→ **AIM OF THE EXERCISE**
Reproduce, from the lines below, exactly the stretch that begins at the line containing "atpD (JR80WH_002665): F-type" and ends at the line containing "## Modules complete in this genome", both included.

Entries taken from a collection:
A KEGG organism pathway
Organism: Brachyspira hyodysenteriae JR80 (Prokaryotes > Bacteria > Spirochaetota > Brachyspira)
Only part of this genome's gene assignments is listed here.

## Genes
atpB (JR80WH_002006): F-type H+-transporting ATPase subunit a [K02108]
atpF (JR80WH_002008): F-type H+-transporting ATPase subunit b [K02109]
atpE (JR80WH_002007): F-type H+-transporting ATPase subunit c [K02110]
atpA (JR80WH_002011): F-type H+/Na+-transporting ATPase subunit alpha [K02111; EC 7.1.2.2, 7.2.2.1]
atpD (JR80WH_002665): F-type H+/Na+-transporting ATPase subunit beta [K02112; EC 7.1.2.2, 7.2.2.1]
atpH (JR80WH_002009): F-type H+-transporting ATPase subunit delta [K02113]
atpH (JR80WH_002010): F-type H+-transporting ATPase subunit delta [K02113]
JR80WH_000973: F0F1 ATP synthase subunit epsilon [K02114]
atpG (JR80WH_002012): F-type H+-transporting ATPase subunit gamma [K02115]

This pathway is Oxidative phosphorylation - Brachyspira hyodysenteriae JR80.
KEGG pathway bhyj00190
Class: Metabolism > Energy metabolism

## Modules complete in this genome
F-type ATPase, prokaryotes and chloroplasts (M00157)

→ **RESPONSE TO THIS EXERCISE**
atpD (JR80WH_002665): F-type H+/Na+-transporting ATPase subunit beta [K02112; EC 7.1.2.2, 7.2.2.1]
atpH (JR80WH_002009): F-type H+-transporting ATPase subunit delta [K02113]
atpH (JR80WH_002010): F-type H+-transporting ATPase subunit delta [K02113]
JR80WH_000973: F0F1 ATP synthase subunit epsilon [K02114]
atpG (JR80WH_002012): F-type H+-transporting ATPase subunit gamma [K02115]

This pathway is Oxidative phosphorylation - Brachyspira hyodysenteriae JR80.
KEGG pathway bhyj00190
Class: Metabolism > Energy metabolism

## Modules complete in this genome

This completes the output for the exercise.